**Exercise directions**
Produce word for word the lines of the data below running from the one that has "dTMP => Thymine." to the one that has "ATP => AMP.", inclusive, and no others.

Top of Given data

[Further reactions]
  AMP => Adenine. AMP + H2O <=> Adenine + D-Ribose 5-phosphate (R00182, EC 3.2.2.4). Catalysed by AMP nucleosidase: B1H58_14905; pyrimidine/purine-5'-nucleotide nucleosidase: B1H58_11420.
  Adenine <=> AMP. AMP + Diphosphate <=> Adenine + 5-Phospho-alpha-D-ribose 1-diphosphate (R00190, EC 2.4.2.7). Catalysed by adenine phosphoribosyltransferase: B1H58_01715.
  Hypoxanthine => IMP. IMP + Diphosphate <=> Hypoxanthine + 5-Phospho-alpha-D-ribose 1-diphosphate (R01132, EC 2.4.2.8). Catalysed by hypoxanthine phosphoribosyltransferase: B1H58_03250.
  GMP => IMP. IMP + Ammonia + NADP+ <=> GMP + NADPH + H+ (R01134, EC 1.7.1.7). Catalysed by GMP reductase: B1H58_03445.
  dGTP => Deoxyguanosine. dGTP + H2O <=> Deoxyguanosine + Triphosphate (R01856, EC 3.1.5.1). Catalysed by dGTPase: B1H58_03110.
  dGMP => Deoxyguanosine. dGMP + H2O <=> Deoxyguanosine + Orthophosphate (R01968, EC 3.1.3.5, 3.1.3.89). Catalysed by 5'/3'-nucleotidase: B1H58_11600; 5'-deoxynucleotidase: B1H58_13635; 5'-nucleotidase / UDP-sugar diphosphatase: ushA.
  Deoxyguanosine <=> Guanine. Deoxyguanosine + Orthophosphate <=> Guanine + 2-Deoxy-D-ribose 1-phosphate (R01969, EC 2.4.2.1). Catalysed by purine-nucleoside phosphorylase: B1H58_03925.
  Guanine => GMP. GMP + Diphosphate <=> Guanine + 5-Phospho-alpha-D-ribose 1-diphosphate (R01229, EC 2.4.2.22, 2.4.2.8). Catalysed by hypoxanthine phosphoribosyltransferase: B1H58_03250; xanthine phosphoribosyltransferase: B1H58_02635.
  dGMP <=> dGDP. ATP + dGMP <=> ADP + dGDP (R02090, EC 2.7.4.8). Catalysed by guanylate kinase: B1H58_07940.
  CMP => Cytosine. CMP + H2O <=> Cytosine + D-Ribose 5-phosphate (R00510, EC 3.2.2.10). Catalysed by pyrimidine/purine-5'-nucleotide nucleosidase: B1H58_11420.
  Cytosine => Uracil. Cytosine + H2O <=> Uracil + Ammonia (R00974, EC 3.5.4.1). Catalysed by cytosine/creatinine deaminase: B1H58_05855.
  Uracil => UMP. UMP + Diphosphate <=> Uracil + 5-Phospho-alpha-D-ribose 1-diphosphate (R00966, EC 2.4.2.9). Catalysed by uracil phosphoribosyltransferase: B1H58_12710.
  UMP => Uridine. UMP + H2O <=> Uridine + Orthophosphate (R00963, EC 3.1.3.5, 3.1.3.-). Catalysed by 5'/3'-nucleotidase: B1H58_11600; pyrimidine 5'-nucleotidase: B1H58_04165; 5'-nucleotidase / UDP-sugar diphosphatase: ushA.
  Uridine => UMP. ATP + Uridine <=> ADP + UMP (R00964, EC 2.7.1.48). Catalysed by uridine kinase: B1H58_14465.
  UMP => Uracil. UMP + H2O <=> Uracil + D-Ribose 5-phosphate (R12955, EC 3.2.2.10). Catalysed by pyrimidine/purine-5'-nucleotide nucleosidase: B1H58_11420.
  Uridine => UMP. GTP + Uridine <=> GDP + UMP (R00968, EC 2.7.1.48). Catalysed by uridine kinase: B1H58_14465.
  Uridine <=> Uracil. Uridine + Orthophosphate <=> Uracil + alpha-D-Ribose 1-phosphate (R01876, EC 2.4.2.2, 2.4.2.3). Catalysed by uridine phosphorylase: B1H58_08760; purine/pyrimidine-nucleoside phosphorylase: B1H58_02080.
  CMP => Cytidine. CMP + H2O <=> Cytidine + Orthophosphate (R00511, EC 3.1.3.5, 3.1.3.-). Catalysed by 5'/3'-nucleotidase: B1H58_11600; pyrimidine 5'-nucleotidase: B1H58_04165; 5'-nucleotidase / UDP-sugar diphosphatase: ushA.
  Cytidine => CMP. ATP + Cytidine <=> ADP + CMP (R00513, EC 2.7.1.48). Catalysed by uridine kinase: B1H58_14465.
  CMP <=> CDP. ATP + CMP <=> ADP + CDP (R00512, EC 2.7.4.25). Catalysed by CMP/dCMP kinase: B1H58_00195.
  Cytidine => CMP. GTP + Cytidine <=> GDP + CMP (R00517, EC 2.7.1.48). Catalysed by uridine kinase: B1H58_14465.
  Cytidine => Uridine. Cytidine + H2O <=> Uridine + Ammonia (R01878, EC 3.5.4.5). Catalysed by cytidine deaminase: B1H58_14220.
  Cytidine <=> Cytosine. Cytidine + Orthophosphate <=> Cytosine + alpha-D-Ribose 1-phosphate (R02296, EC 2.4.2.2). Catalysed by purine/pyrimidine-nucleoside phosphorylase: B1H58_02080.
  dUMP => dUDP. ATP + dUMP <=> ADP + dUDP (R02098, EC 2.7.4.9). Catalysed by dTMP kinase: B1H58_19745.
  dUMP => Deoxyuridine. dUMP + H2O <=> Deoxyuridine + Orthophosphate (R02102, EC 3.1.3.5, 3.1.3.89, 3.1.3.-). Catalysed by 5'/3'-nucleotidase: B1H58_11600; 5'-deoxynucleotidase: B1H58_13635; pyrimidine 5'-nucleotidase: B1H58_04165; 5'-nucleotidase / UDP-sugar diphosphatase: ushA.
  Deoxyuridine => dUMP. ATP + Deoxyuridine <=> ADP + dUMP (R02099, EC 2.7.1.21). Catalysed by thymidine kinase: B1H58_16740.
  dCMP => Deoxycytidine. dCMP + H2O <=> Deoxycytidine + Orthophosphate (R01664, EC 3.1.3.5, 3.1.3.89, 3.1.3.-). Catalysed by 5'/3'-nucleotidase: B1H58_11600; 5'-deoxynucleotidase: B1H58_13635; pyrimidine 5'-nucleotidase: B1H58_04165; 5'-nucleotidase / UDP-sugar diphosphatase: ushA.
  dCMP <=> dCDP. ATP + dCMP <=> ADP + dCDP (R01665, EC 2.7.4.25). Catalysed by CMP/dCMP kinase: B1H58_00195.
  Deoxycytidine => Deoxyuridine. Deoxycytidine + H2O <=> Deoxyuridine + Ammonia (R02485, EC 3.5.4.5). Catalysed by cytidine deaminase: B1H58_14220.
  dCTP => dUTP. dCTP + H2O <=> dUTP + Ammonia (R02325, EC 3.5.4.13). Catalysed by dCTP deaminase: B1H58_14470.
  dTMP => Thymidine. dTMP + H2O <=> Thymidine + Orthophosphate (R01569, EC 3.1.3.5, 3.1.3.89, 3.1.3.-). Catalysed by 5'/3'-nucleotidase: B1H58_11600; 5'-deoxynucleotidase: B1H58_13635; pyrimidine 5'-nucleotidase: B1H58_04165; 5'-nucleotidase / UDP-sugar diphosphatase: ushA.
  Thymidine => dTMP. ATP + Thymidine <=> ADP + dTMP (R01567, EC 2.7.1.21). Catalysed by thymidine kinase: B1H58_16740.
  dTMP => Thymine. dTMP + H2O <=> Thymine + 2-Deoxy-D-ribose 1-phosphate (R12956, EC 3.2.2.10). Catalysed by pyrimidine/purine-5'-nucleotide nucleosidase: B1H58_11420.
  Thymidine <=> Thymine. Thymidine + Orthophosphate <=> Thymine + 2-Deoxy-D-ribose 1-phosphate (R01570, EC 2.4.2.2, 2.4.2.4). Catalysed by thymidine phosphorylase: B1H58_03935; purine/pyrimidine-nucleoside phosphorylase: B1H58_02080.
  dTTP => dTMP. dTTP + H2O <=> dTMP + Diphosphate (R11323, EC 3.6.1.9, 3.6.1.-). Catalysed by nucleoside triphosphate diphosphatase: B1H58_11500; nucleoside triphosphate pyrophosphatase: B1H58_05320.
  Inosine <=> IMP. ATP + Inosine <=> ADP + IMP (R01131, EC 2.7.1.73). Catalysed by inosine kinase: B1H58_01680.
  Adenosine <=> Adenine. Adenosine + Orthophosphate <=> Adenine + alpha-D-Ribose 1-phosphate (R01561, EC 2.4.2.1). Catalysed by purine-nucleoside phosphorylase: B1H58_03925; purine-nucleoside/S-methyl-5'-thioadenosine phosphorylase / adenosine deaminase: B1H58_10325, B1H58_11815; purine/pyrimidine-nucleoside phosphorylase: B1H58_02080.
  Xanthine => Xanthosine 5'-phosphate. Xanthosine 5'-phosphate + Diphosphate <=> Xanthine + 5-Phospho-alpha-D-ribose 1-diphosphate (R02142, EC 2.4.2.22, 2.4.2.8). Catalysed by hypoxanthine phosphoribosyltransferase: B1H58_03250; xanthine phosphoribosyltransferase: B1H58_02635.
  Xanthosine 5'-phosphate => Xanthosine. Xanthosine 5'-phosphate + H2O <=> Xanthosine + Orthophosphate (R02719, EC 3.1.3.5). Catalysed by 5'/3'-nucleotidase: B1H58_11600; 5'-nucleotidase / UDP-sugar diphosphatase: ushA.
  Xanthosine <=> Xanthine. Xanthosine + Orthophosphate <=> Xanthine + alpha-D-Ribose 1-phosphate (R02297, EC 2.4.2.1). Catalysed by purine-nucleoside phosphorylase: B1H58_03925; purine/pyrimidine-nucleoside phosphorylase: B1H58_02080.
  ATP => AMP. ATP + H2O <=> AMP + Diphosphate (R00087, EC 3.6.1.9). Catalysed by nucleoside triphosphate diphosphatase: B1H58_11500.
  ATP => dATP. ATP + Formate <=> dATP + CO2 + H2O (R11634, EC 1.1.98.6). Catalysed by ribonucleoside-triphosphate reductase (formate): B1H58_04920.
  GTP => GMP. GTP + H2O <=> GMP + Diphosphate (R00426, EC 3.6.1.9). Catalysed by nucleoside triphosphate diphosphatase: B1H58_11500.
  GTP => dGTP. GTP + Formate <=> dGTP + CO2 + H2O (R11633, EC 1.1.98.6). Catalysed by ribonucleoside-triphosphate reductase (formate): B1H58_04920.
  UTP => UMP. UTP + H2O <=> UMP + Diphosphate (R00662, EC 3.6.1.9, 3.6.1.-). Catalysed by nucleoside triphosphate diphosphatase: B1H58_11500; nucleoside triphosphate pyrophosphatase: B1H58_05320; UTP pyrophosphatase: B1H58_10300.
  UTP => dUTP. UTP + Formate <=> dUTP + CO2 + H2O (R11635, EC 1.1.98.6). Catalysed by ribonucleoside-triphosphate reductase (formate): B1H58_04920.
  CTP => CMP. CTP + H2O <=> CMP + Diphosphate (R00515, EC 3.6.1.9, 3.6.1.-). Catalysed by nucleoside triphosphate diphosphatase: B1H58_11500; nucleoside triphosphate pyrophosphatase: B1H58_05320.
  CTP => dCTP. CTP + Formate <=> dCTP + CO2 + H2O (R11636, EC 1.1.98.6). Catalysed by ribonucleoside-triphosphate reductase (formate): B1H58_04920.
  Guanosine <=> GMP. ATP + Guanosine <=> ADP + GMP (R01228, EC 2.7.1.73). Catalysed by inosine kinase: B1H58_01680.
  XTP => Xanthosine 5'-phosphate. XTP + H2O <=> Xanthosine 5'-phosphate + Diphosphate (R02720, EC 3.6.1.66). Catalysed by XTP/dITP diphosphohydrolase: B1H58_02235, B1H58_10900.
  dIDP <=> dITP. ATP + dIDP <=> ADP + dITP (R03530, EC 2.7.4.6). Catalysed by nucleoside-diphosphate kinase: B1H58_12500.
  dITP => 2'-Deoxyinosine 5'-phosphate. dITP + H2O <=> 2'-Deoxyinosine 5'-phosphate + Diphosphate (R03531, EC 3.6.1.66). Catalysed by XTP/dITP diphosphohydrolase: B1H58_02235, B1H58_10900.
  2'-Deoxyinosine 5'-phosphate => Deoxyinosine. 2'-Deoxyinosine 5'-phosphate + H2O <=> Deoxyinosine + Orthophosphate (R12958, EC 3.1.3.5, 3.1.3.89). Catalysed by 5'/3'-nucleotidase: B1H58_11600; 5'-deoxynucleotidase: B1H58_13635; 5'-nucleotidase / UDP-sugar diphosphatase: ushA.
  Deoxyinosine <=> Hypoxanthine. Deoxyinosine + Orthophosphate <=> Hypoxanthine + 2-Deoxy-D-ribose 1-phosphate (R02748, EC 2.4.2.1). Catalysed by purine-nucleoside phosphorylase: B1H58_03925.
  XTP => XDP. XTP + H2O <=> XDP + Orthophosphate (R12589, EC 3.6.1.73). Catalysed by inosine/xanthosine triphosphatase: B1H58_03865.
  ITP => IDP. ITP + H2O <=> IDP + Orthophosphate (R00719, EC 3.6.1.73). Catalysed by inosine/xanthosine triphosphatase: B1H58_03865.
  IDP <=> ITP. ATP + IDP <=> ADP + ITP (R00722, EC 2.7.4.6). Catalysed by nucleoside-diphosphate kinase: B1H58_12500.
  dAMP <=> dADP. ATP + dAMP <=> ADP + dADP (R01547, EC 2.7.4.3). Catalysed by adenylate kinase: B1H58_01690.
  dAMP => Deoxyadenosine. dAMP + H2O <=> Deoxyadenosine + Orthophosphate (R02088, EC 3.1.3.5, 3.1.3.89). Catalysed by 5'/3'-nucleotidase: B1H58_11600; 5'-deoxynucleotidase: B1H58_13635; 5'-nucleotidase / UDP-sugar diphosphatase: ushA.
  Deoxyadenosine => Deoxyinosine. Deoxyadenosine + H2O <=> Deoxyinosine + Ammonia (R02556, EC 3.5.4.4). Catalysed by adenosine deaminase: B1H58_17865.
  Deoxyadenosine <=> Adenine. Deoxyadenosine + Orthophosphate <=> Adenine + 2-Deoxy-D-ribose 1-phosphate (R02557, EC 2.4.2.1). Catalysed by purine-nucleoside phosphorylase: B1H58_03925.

Bottom of Given data

**Output for this exercise**
  dTMP => Thymine. dTMP + H2O <=> Thymine + 2-Deoxy-D-ribose 1-phosphate (R12956, EC 3.2.2.10). Catalysed by pyrimidine/purine-5'-nucleotide nucleosidase: B1H58_11420.
  Thymidine <=> Thymine. Thymidine + Orthophosphate <=> Thymine + 2-Deoxy-D-ribose 1-phosphate (R01570, EC 2.4.2.2, 2.4.2.4). Catalysed by thymidine phosphorylase: B1H58_03935; purine/pyrimidine-nucleoside phosphorylase: B1H58_02080.
  dTTP => dTMP. dTTP + H2O <=> dTMP + Diphosphate (R11323, EC 3.6.1.9, 3.6.1.-). Catalysed by nucleoside triphosphate diphosphatase: B1H58_11500; nucleoside triphosphate pyrophosphatase: B1H58_05320.
  Inosine <=> IMP. ATP + Inosine <=> ADP + IMP (R01131, EC 2.7.1.73). Catalysed by inosine kinase: B1H58_01680.
  Adenosine <=> Adenine. Adenosine + Orthophosphate <=> Adenine + alpha-D-Ribose 1-phosphate (R01561, EC 2.4.2.1). Catalysed by purine-nucleoside phosphorylase: B1H58_03925; purine-nucleoside/S-methyl-5'-thioadenosine phosphorylase / adenosine deaminase: B1H58_10325, B1H58_11815; purine/pyrimidine-nucleoside phosphorylase: B1H58_02080.
  Xanthine => Xanthosine 5'-phosphate. Xanthosine 5'-phosphate + Diphosphate <=> Xanthine + 5-Phospho-alpha-D-ribose 1-diphosphate (R02142, EC 2.4.2.22, 2.4.2.8). Catalysed by hypoxanthine phosphoribosyltransferase: B1H58_03250; xanthine phosphoribosyltransferase: B1H58_02635.
  Xanthosine 5'-phosphate => Xanthosine. Xanthosine 5'-phosphate + H2O <=> Xanthosine + Orthophosphate (R02719, EC 3.1.3.5). Catalysed by 5'/3'-nucleotidase: B1H58_11600; 5'-nucleotidase / UDP-sugar diphosphatase: ushA.
  Xanthosine <=> Xanthine. Xanthosine + Orthophosphate <=> Xanthine + alpha-D-Ribose 1-phosphate (R02297, EC 2.4.2.1). Catalysed by purine-nucleoside phosphorylase: B1H58_03925; purine/pyrimidine-nucleoside phosphorylase: B1H58_02080.
  ATP => AMP. ATP + H2O <=> AMP + Diphosphate (R00087, EC 3.6.1.9). Catalysed by nucleoside triphosphate diphosphatase: B1H58_11500.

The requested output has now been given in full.